GMP biosynthesis in Methanococcoides burtonii (strain DSM 6242 / NBRC 107633 / OCM 468 / ACE-M)

Class: Purine metabolism

Sub-pathway: GMP from XMP (L-Gln route)
Step 1 of 1: GMP synthase [glutamine-hydrolyzing] subunit A, gene guaAA (Mbur_2002), UniProt Q12UJ5, EC 6.3.5.2
  XMP + L-glutamine + ATP + H2O = GMP + L-glutamate + AMP + diphosphate + 2 H(+) [RHEA:11680]
  Function: Catalyzes the synthesis of GMP from XMP.
  Evidence for the pathway: by sequence model
Step 1 of 1: GMP synthase [glutamine-hydrolyzing] subunit B, gene guaAB (Mbur_0058), UniProt Q12ZP6, EC 6.3.5.2
  XMP + L-glutamine + ATP + H2O = GMP + L-glutamate + AMP + diphosphate + 2 H(+) [RHEA:11680]
  Evidence for the pathway: by sequence model
GMP biosynthesis in Helicobacter pylori (strain ATCC 700392 / 26695) (Campylobacter pylori)

Class: Purine metabolism

Sub-pathway: GMP from XMP (L-Gln route)
Step 1 of 1: GMP synthase [glutamine-hydrolyzing], gene guaA (HP_0409), UniProt O25165, EC 6.3.5.2
  XMP + L-glutamine + ATP + H2O = GMP + L-glutamate + AMP + diphosphate + 2 H(+) [RHEA:11680]
beta-N-acetylhexosaminidase, lysosomal | H2O + chondroitin sulfate E (GalNAc4,6diS-GlcA), degradation product 2 -> N-acetyl-D-galactosamine + chondroitin sulfate E (GalNAc4,6diS-GlcA), degradation product 3 | lysosome | 3.2.1.52 | (HEXA and HEXB) or HEXA or HEXB | 10336991, 11707436, 12706724, 8993162
beta-glucuronidase, lysosomal | H2O + chondroitin sulfate E (GalNAc4,6diS-GlcA), degradation product 3 -> D-glucuronate + chondroitin sulfate E (GalNAc4,6diS-GlcA), degradation product 4 | lysosome | 3.2.1.31 | GUSB | 3468507, 3924735, 3987656
beta-N-acetylhexosaminidase A, lysosomal | 3 H2O + chondroitin sulfate E (GalNAc4,6diS-GlcA), degradation product 4 -> 2 H+ + N-acetyl-D-galactosamine + 2 sulfate + chondroitin sulfate E (GalNAc4,6diS-GlcA), degradation product 7 | lysosome | - | (HEXA and HEXB) or HEXA | 10336991, 11707436, 12706724, 8993162
degradation of proteoglycan linkage region, lysosomal | 5 H2O + chondroitin sulfate E (GalNAc4,6diS-GlcA), degradation product 7 -> 2 H+ + 2 sulfate + 2 D-galactose + D-glucuronate + aldehydo-D-xylose | lysosome | - | - | 8993162
N-acetylgalactosamine-4-sulfatase, lysosomal | H2O + chondroitin sulfate E (GalNAc4,6diS-GlcA), degradation product 4 <-> H+ + sulfate + chondroitin sulfate E (GalNAc4,6diS-GlcA), degradation product 5 | lysosome | 3.1.6.12 | ARSB | 1968043, 2303452
N-acetylgalactosamine-6-sulfatase, lysosomal | H2O + chondroitin sulfate E (GalNAc4,6diS-GlcA), degradation product 5 <-> H+ + sulfate + chondroitin sulfate E (GalNAc4,6diS-GlcA), degradation product 6 | lysosome | 3.1.6.4 | GALNS and GLB1 and NEU1 and CTSA | 11550799, 1755850, 1794986, 1953646, 2111707, 3143362, 39554, 7213753, 7575473, 8985184, 9020182, 9054950
beta-N-acetylhexosaminidase, lysosomal | H2O + chondroitin sulfate E (GalNAc4,6diS-GlcA), degradation product 6 -> N-acetyl-D-galactosamine + chondroitin sulfate E (GalNAc4,6diS-GlcA), degradation product 7 | lysosome | 3.2.1.52 | (HEXA and HEXB) or HEXA or HEXB | 10336991, 11707436, 12706724, 8993162
N-acetylgalactosamine-6-sulfatase, lysosomal | H2O + chondroitin sulfate C (GalNAc6S-GlcA), free chain <-> H+ + sulfate + chondroitin sulfate C (GalNAc6S-GlcA), degradation product 1 | lysosome | 3.1.6.4 | GALNS and GLB1 and NEU1 and CTSA | 11550799, 1755850, 1794986, 1953646, 2111707, 3143362, 39554, 7213753, 7575473, 8985184, 9020182, 9054950
beta-N-acetylhexosaminidase, lysosomal | H2O + chondroitin sulfate C (GalNAc6S-GlcA), degradation product 1 -> N-acetyl-D-galactosamine + chondroitin sulfate C (GalNAc6S-GlcA), degradation product 2 | lysosome | 3.2.1.52 | (HEXA and HEXB) or HEXA or HEXB | 10336991, 11707436, 12706724, 8993162
beta-glucuronidase, lysosomal | H2O + chondroitin sulfate C (GalNAc6S-GlcA), degradation product 2 -> D-glucuronate + chondroitin sulfate C (GalNAc6S-GlcA), degradation product 3 | lysosome | 3.2.1.31 | GUSB | 3468507, 3924735, 3987656
beta-N-acetylhexosaminidase A, lysosomal | 2 H2O + chondroitin sulfate C (GalNAc6S-GlcA), degradation product 3 -> H+ + N-acetyl-D-galactosamine + sulfate + chondroitin sulfate C (GalNAc6S-GlcA), degradation product 5 | lysosome | - | (HEXA and HEXB) or HEXA | 10336991, 11707436, 12706724, 8993162
degradation of proteoglycan linkage region, lysosomal | 4 H2O + chondroitin sulfate C (GalNAc6S-GlcA), degradation product 5 -> H+ + sulfate + 2 D-galactose + D-glucuronate + aldehydo-D-xylose | lysosome | - | - | 8993162
N-acetylgalactosamine-6-sulfatase, lysosomal | H2O + chondroitin sulfate C (GalNAc6S-GlcA), degradation product 3 <-> H+ + sulfate + chondroitin sulfate C (GalNAc6S-GlcA), degradation product 4 | lysosome | 3.1.6.4 | GALNS and GLB1 and NEU1 and CTSA | 11550799, 1755850, 1794986, 1953646, 2111707, 3143362, 39554, 7213753, 7575473, 8985184, 9020182, 9054950
beta-N-acetylhexosaminidase, lysosomal | H2O + chondroitin sulfate C (GalNAc6S-GlcA), degradation product 4 -> N-acetyl-D-galactosamine + chondroitin sulfate C (GalNAc6S-GlcA), degradation product 5 | lysosome | 3.2.1.52 | (HEXA and HEXB) or HEXA or HEXB | 10336991, 11707436, 12706724, 8993162
N-acetylgalactosamine-6-sulfatase, lysosomal | H2O + chondroitin sulfate D (GlcNAc6S-GlcA2S), free chain <-> H+ + sulfate + chondroitin sulfate D (GlcNAc6S-GlcA2S), degradation product 1 | lysosome | 3.1.6.4 | GALNS and GLB1 and NEU1 and CTSA | 11550799, 1755850, 1794986, 1953646, 2111707, 3143362, 39554, 7213753, 7575473, 8985184, 9020182, 9054950
beta-N-acetylhexosaminidase, lysosomal | H2O + chondroitin sulfate D (GlcNAc6S-GlcA2S), degradation product 1 -> N-acetyl-D-galactosamine + chondroitin sulfate D (GlcNAc6S-GlcA2S), degradation product 2 | lysosome | 3.2.1.52 | (HEXA and HEXB) or HEXA or HEXB | 10336991, 11707436, 12706724, 8993162
glucuronate-2-sulfatase, lysosomal | H2O + chondroitin sulfate D (GlcNAc6S-GlcA2S), degradation product 2 -> H+ + sulfate + chondroitin sulfate D (GlcNAc6S-GlcA2S), degradation product 3 | lysosome | 3.1.6.18 | - | 2497731, 4019466, 8993162
beta-glucuronidase, lysosomal | H2O + chondroitin sulfate D (GlcNAc6S-GlcA2S), degradation product 3 -> D-glucuronate + chondroitin sulfate D (GlcNAc6S-GlcA2S), degradation product 4 | lysosome | 3.2.1.31 | GUSB | 3468507, 3924735, 3987656
beta-N-acetylhexosaminidase A, lysosomal | 2 H2O + chondroitin sulfate D (GlcNAc6S-GlcA2S), degradation product 4 -> H+ + N-acetyl-D-galactosamine + sulfate + chondroitin sulfate D (GlcNAc6S-GlcA2S), degradation product 6 | lysosome | - | (HEXA and HEXB) or HEXA | 10336991, 11707436, 12706724, 8993162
__________________________________________________
__TASK REQUIREMENTS__.
In the listing, find each line with the string "Step" and copy it.

__RESPONSE AREA__.
Step 1 of 1: GMP synthase [glutamine-hydrolyzing] subunit A, gene guaAA (Mbur_2002), UniProt Q12UJ5, EC 6.3.5.2
Step 1 of 1: GMP synthase [glutamine-hydrolyzing] subunit B, gene guaAB (Mbur_0058), UniProt Q12ZP6, EC 6.3.5.2
Step 1 of 1: GMP synthase [glutamine-hydrolyzing], gene guaA (HP_0409), UniProt O25165, EC 6.3.5.2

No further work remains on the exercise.